O vendedor Jorge Luiz comemora o aumento da venda de cobertores de doação por causa das baixas temperaturas no Rio de Janeiro (Foto: Cristiane Caoli / G1)
O frio que vem batendo recordes no Rio de Janeiro tem afetado o comércio da cidade. No Saara, um dos principais mercados populares da capital, as baixas temperaturas têm sido motivo de comemoração pelos lojistas que vendem casacos, cobertores e acessórios de inverno. Em apenas uma loja, foram vendidos 360 cobertores “de doação” em três horas.

Vendedor há 28 anos, Jorge Luiz comemora o movimento na Sociedade dos Amigos e das Adjacências da Rua da Alfândega, Saara, área de comércio popular a céu aberto no Centro do Rio, tanto pelo aumento das vendas quanto pela solidariedade das pessoas que estão comprando os cobertores para doar.
“O frio começou mais cedo neste ano.

Estamos vendendo muitos cobertores de doação. Ainda há muita gente de bom coração.

O que tínhamos para vender hoje já acabou, e está chegando mais”, disse, acrescentando que outros 1.200 cobertores para solteiros e 660 para casal chegarão no dia e que todos “já estão vendidos”.

A cidade foi tomada pelo frio desde o fim de maio. No dia 13 de junho, os termômetros chegaram a registrar 8,6ªC, a menor temperatura para o Rio de Janeiro em 14 anos.

Gerente de loja de roupa no Saara, comércio popular do Rio, comemora aumento de vendas por conta do frio. (Foto: Cristiane Caoli / G1)Frio aquece comércioO frio vem aquecendo também a venda de calças e casacos, informou a gerente de loja alagoana, Aline Araquam, de 32 anos, que mora no Rio de Janeiro há quatro.

“Casaco é o foco [de busca na loja onde trabalha]. Esse frio pegou os comerciantes de surpresa.

Ana passado não teve vendas. Estamos vendendo o estoque todo do ano passado”, comemorou.

Segundo pesquisa do Centro de Estudos do Clube de Diretores Lojistas (CDLRio) feita a pedido do G1, 82% dos comerciantes afirmam que a mudança brusca na temperatura da cidade “está influenciando a venda”. Entre os ouvidos, 86% não estavam preparados para o movimento.

Entre eles, 53,5% por causa “dos estoques encalhados do ano passado”.
“As vendas nesse ano melhoraram com certeza.

Em maio já começou. Ano passado foi muito ruim.

Hoje, com esse tempo mais frio as vendas estão melhorando muito. O estoque do ano passado já foi tudo.

De doações [cobertores] não tem mais nada. Estamos esperando chegar mais”, relatou a vendedora Josélia Fernandez, de 44 anos, que trabalha em uma loja de roupas de cama há 23 anos.

O vendedor Tiago Barral, de 29 anos, também está sentindo que o movimento aumentou na loja onde trabalha no Saara.
“Estamos vendendo cachecol, luvas, gorros.

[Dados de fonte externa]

Compounds and their targets, Probes & Drugs
Organism: Homo sapiens

MK-2118: STING1 (biochemical pActivity 5.48; cellular pActivity 5.56)
STING Agonist 12L: STING1 (biochemical pActivity 5.96; cellular pActivity 6.42)
cGAMP: STING1 (biochemical pActivity 5.98; cellular pActivity 4.93)
CAY10748: STING1 (biochemical pActivity 6.48)
CL656: STING1 (biochemical pActivity 6.4; cellular pActivity 6.16)
PD200527: STING1 (biochemical pActivity 7.16; cellular pActivity 4.26)
STING ligand-1: STING1 (biochemical pActivity 7.17; cellular pActivity 4.96)
c-di-AMP: STING1 (biochemical pActivity 7.29; cellular pActivity 6.58)
E-7766: STING1 (biochemical pActivity 7.4; cellular pActivity 5.79)
PD215318: STING1 (cellular pActivity 5.04)
G10: STING1 (cellular pActivity 5.3)
UNC8910: STING1 (cellular pActivity 5.34)
UNC8957: STING1 (cellular pActivity 5.48)
STING PROTAC SP23: STING1 (cellular pActivity 5.49)
UNC8885: STING1 (cellular pActivity 5.52)
UNC8958: STING1 (cellular pActivity 5.59)
STING agonist-46: STING1 (cellular pActivity 5.59)
UNC8972: STING1 (cellular pActivity 5.61)
IACS-8803: STING1 (cellular pActivity 5.8)
STING-IN-2: STING1 (cellular pActivity 5.85)
UNC8899: STING1 (cellular pActivity 5.96)
UNC8900: STING1 (cellular pActivity 6.03)
UNC9036: STING1 (cellular pActivity 6.64)
STING-IN-15: STING1 (cellular pActivity 6.94)
STING Agonist D61: STING1 (cellular pActivity 7.28)
STING-IN-11: STING1 (cellular pActivity 7.47)
STING-IN-7: STING1 (cellular pActivity 7.94)
STING agonist-20: STING1 (cellular pActivity 8.15)
STING agonist-18: STING1 (cellular pActivity 8.4)
PD128061: STING1 (cellular pActivity 9.0)
SN-011: STING1 (inhibitor; biochemical pActivity 8.39; cellular pActivity 6.3)
H-151: STING1 (inhibitor; cellular pActivity 6.63)
CKJB71: STK17A (cellular pActivity 4.7)
compound 7 [PMID: 34333981]: STK17A (inhibitor; biochemical pActivity 6.9; cellular pActivity 6.9); TBK1 (cellular pActivity 6.49); MARK4 (cellular pActivity 5.45)
UNC-AP-301 (SGC-STK17B-1N): STK17B (biochemical pActivity 5.68); STK17A (biochemical pActivity 5.01); HIPK4 (biochemical pActivity 6.54)
OSM-S-644: STK17B (biochemical pActivity 6.55; cellular pActivity 6.3)
OSM-S-647: STK17B (biochemical pActivity 7.08; cellular pActivity 5.54)
OSM-S-646: STK17B (biochemical pActivity 7.2; cellular pActivity 6.19)
OSM-S-642: STK17B (biochemical pActivity 7.43)
OSM-S-645: STK17B (biochemical pActivity 7.46)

E estamos vendendo bem”, disse. De acordo com a pesquisa do CDLRio, 62% da procura é por artigos de vestuário, como casacos e camisas de manga comprida, seguido de 26% por acessórios como meias, cachecóis, segunda pele, luvas de lá, toucas e cobertores.

A pesquisa do CDLRio mostrou ainda que para 88% dos lojistas as vendas estão boas. Apenas 11,6% apontaram como “iguais” às do ano passado, e 0,4%, como “pior”.

Segundo os comerciantes, o aumento nas vendas está em torno de 10% a 20% para 86,4% dos ouvidos. Para 12,5%, o crescimento foi de 20 a 25%, e acima de 30%, somente 1,1%.

Segundo os lojistas desses segmentos, “a queda brusca da temperatura do Rio de Janeiro, trazendo um inverno que há muitos anos não se tinha, está estimulando a venda de produtos desta estação. Como no Rio os clientes não têm hábito de comprar roupas de frio e aqui está gelado, o estoque preparado para esse ano foi pequeno, e o que se tinha do ano passado já foi todo ou quase todo vendido.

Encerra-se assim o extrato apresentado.